WORK TASK:
Lines with the word "trimethylamine" are the ones wanted. Copy each of them from the entries below.

Saved data entries:
━━━━━━━━━━━━━━━━━━━━

One subsystem of AGORA2 Klebsiella pneumoniae VAKPC280, a genome-scale metabolic model of Klebsiella pneumoniae VAKPC280, version 2.01: 27 reactions and 21 genes.
Reactions are grouped by the subsystem they have in other AGORA2 strains.

- ADP [cytoplasm] + 4 proton [periplasm] + hydrogenphosphate [cytoplasm] -> ATP [cytoplasm] + Water [cytoplasm] + 3 proton [cytoplasm]. ATP synthase (four protons for one ATP), periplasmatic, no gene assigned.
- 2 proton [cytoplasm] + 0.5 O2 [cytoplasm] + Ubiquinol-8 [cytoplasm] -> Water [cytoplasm] + 2 proton [periplasm] + Ubiquinone-8 [cytoplasm]. cytochrome oxidase bd (ubiquinol-8: 2 protons), periplasmatic, no gene assigned.
- Formate [cytoplasm] + 3 proton [cytoplasm] + Ubiquinone-8 [cytoplasm] -> Carbon dioxide [cytoplasm] + 2 proton [periplasm] + Ubiquinol-8 [cytoplasm]. formate dehydrogenase (quinone-8: 2 protons), periplasmatic, no gene assigned.
- Reduced FMN + Isethionic acid + O2 -> FMN + glycolaldehyde + Water + proton + Sulfite in the cytoplasm. FMNH2-dependent monooxygenase (EC 1.14.14.5), encoded by HK41_RS03705 or HK41_RS20240 or WP_004151832.1 or WP_002898293.1 or HK41_RS18240 or WP_002915347.1. MetaNetX MNXR82815.
- Reduced FMN + methanesulfonate + O2 -> formaldehyde + FMN + Water + proton + Sulfite in the cytoplasm. FMNH2-dependent monooxygenase (methanesulfonate) (EC 1.14.14.34, 1.14.14.5, 1.14.14.), encoded by HK41_RS03705 or WP_002898293.1 or WP_004151832.1 or HK41_RS20240 or WP_002915347.1 or HK41_RS18240. MetaNetX MNXR82816.
- ethanesulfonate + Reduced FMN + O2 -> Acetaldehyde + FMN + Water + proton + Sulfite in the cytoplasm. FMNH2-dependent monooxygenase (ethanesulfonate), encoded by WP_002915347.1 or HK41_RS18240 or WP_002898293.1 or WP_004151832.1 or HK41_RS20240 or HK41_RS03705. MetaNetX MNXR82817.
- butanesulfonate + Reduced FMN + O2 -> Butanal + FMN + Water + proton + Sulfite in the cytoplasm. FMNH2-dependent monooxygenase (butanesulfonate) (EC 1.14.14.5), encoded by HK41_RS20240 or WP_004151832.1 or WP_002898293.1 or HK41_RS03705 or HK41_RS18240 or WP_002915347.1. MetaNetX MNXR82818.
- Reduced FMN + hexanesulfonate + O2 -> FMN + Water + proton + hexanal + Sulfite in the cytoplasm. FMN-dependent monooxygenase (hexanesulfonate), encoded by HK41_RS18240 or WP_002915347.1 or HK41_RS20240 or WP_002898293.1 or WP_004151832.1 or HK41_RS03705. MetaNetX MNXR94327.
- Reduced FMN + O2 + sulfoacetate -> FMN + glyoxylate + Water + proton + Sulfite in the cytoplasm. FMNH2-dependent monooxygenase (sulfoacetate), encoded by WP_002915347.1 or HK41_RS18240 or HK41_RS03705 or WP_002898293.1 or WP_004151832.1 or HK41_RS20240. MetaNetX MNXR82820.
- 2 Fe2+ + proton + Nicotinamide adenine dinucleotide <-> 2 Fe3+ + Nicotinamide adenine dinucleotide - reduced in the cytoplasm. Fe2 NAD oxidoreductase, encoded by HK41_RS07015. MetaNetX MNXR7459.
- proton + Nicotinamide adenine dinucleotide - reduced + Riboflavin -> Nicotinamide adenine dinucleotide + Reduced riboflavin in the cytoplasm. flavin reductase (NAD) (EC 1.5.1.36, 1.5.1.41), encoded by HK41_RS05345. MetaNetX MNXR82867.
- Reduced ferredoxin + Nicotinamide adenine dinucleotide phosphate -> Oxidized ferredoxin + proton + Nicotinamide adenine dinucleotide phosphate - reduced in the cytoplasm. frdo (EC 1.18.1.2), encoded by WP_002898475.1 or WP_002922904.1 or HK41_RS07285.
- Hydrogen [cytoplasm] + 2 proton [cytoplasm] + Ubiquinone-8 [cytoplasm] -> 2 proton [periplasm] + Ubiquinol-8 [cytoplasm]. hydrogenase (ubiquinone-8: 2 protons), periplasmatic, no gene assigned.
- proton + Nicotinamide adenine dinucleotide - reduced + Ubiquinone-8 -> Nicotinamide adenine dinucleotide + Ubiquinol-8 in the cytoplasm. NADH dehydrogenase (ubiquinone-8 ) (EC 1.6.5.3), encoded by HK41_RS20510 or WP_002900778.1. MetaNetX MNXR83430.
- 4.5 proton [cytoplasm] + Nicotinamide adenine dinucleotide - reduced [cytoplasm] + Ubiquinone-8 [cytoplasm] -> 3.5 proton [periplasm] + Nicotinamide adenine dinucleotide [cytoplasm] + Ubiquinol-8 [cytoplasm]. NADH dehydrogenase (ubiquinone-8 & 3.5 protons), periplasmatic, no gene assigned.
- 2 proton [cytoplasm] + Nitrate [cytoplasm] + Ubiquinol-8 [cytoplasm] -> Water [cytoplasm] + 2 proton [periplasm] + Nitrite [cytoplasm] + Ubiquinone-8 [cytoplasm]. Nitrate reductase (Ubiquinol-8), periplasmatic, no gene assigned.
- 5 proton + 3 Nicotinamide adenine dinucleotide - reduced + Nitrite -> 2 Water + 3 Nicotinamide adenine dinucleotide + Ammonium in the cytoplasm. nitrite Reductase (NADH) (EC 1.7.1.15), encoded by HK41_RS21175 and (HK41_RS21170 or HK41_RS0126345) and HK41_RS19475. MetaNetX MNXR83471.
- 5 proton + 3 Nicotinamide adenine dinucleotide phosphate - reduced + Nitrite -> 2 Water + 3 Nicotinamide adenine dinucleotide phosphate + Ammonium in the cytoplasm. Nitrite reductase (NADP) (EC 1.7.1.4), encoded by HK41_RS21170 or HK41_RS0126345 or HK41_RS21175. MetaNetX MNXR83472.
- Glycerol 3-phosphate + Chinone <-> Dihydroxyacetone phosphate + Hydroquinone in the cytoplasm. sn-glycerol 3-phosphate:quinone oxidoreductase, encoded by WP_002920554.1.
- 2 proton [cytoplasm] + Menaquinol 8 [cytoplasm] + 0.5 O2 [cytoplasm] -> Water [cytoplasm] + 2 proton [periplasm] + Menaquinone 8 [cytoplasm]. cytochrome oxidase bd (menaquinol-8: 2 protons), periplasmatic, no gene assigned.
- proton + Menaquinone 8 + Nicotinamide adenine dinucleotide - reduced -> Menaquinol 8 + Nicotinamide adenine dinucleotide in the cytoplasm. NADH dehydrogenase (menaquinone-8 & 0 protons) (EC 1.6.5.3), encoded by WP_002900778.1 or HK41_RS20510. MetaNetX MNXR83428.
- Dimethyl sulfoxide + Menaquinol 8 -> Dimethyl sulfide + Water + Menaquinone 8 in the cytoplasm. Dimethyl sulfoxide reductase (Menaquinol 8) (EC 1.8.5.3), encoded by HK41_RS04060 and unknown gene and (HK41_RS14420 or HK41_RS14425). MetaNetX MNXR26703.
- 2 proton [cytoplasm] + Menaquinol 8 [cytoplasm] + Nitrate [cytoplasm] -> Water [cytoplasm] + 2 proton [periplasm] + Menaquinone 8 [cytoplasm] + Nitrite [cytoplasm]. Nitrate reductase (Menaquinol-8), periplasmatic, no gene assigned.
- proton + Menaquinol 8 + Trimethylamine N-oxide -> Water + Menaquinone 8 + trimethylamine in the cytoplasm. Trimethylamine N-oxide reductase (menaquinol 8) (EC 1.6.6.9), encoded by unknown gene and HK41_RS04060 and (HK41_RS14420 or HK41_RS14425). MetaNetX MNXR26708.
- 2-Demethylmenaquinol 8 + Dimethyl sulfoxide -> 2-Demethylmenaquinone 8 + Dimethyl sulfide + Water in the cytoplasm. Dimethyl sulfoxide reductase (Demethylmenaquinol 8) (EC 1.8.5.3), encoded by (HK41_RS14425 or HK41_RS14420) and unknown gene and HK41_RS04060. MetaNetX MNXR26772.
- 2-Demethylmenaquinone 8 + proton + Nicotinamide adenine dinucleotide - reduced -> 2-Demethylmenaquinol 8 + Nicotinamide adenine dinucleotide in the cytoplasm. NADH dehydrogenase (demethylmenaquinone-8 & 0 protons) (EC 1.6.5.3), encoded by HK41_RS20510 or WP_002900778.1. MetaNetX MNXR26765.
- 2-Demethylmenaquinol 8 + proton + Trimethylamine N-oxide -> 2-Demethylmenaquinone 8 + Water + trimethylamine in the cytoplasm. Trimethylamine N-oxide reductase (demethylmenaquinol 8) (EC 1.6.6.9), encoded by (HK41_RS14420 or HK41_RS14425) and unknown gene and HK41_RS04060. MetaNetX MNXR26771.

Subsystem: Respiration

━━━━━━━━━━━━━━━━━━━━

OUTPUT OF THE EXERCISE:
- proton + Menaquinol 8 + Trimethylamine N-oxide -> Water + Menaquinone 8 + trimethylamine in the cytoplasm. Trimethylamine N-oxide reductase (menaquinol 8) (EC 1.6.6.9), encoded by unknown gene and HK41_RS04060 and (HK41_RS14420 or HK41_RS14425). MetaNetX MNXR26708.
- 2-Demethylmenaquinol 8 + proton + Trimethylamine N-oxide -> 2-Demethylmenaquinone 8 + Water + trimethylamine in the cytoplasm. Trimethylamine N-oxide reductase (demethylmenaquinol 8) (EC 1.6.6.9), encoded by (HK41_RS14420 or HK41_RS14425) and unknown gene and HK41_RS04060. MetaNetX MNXR26771.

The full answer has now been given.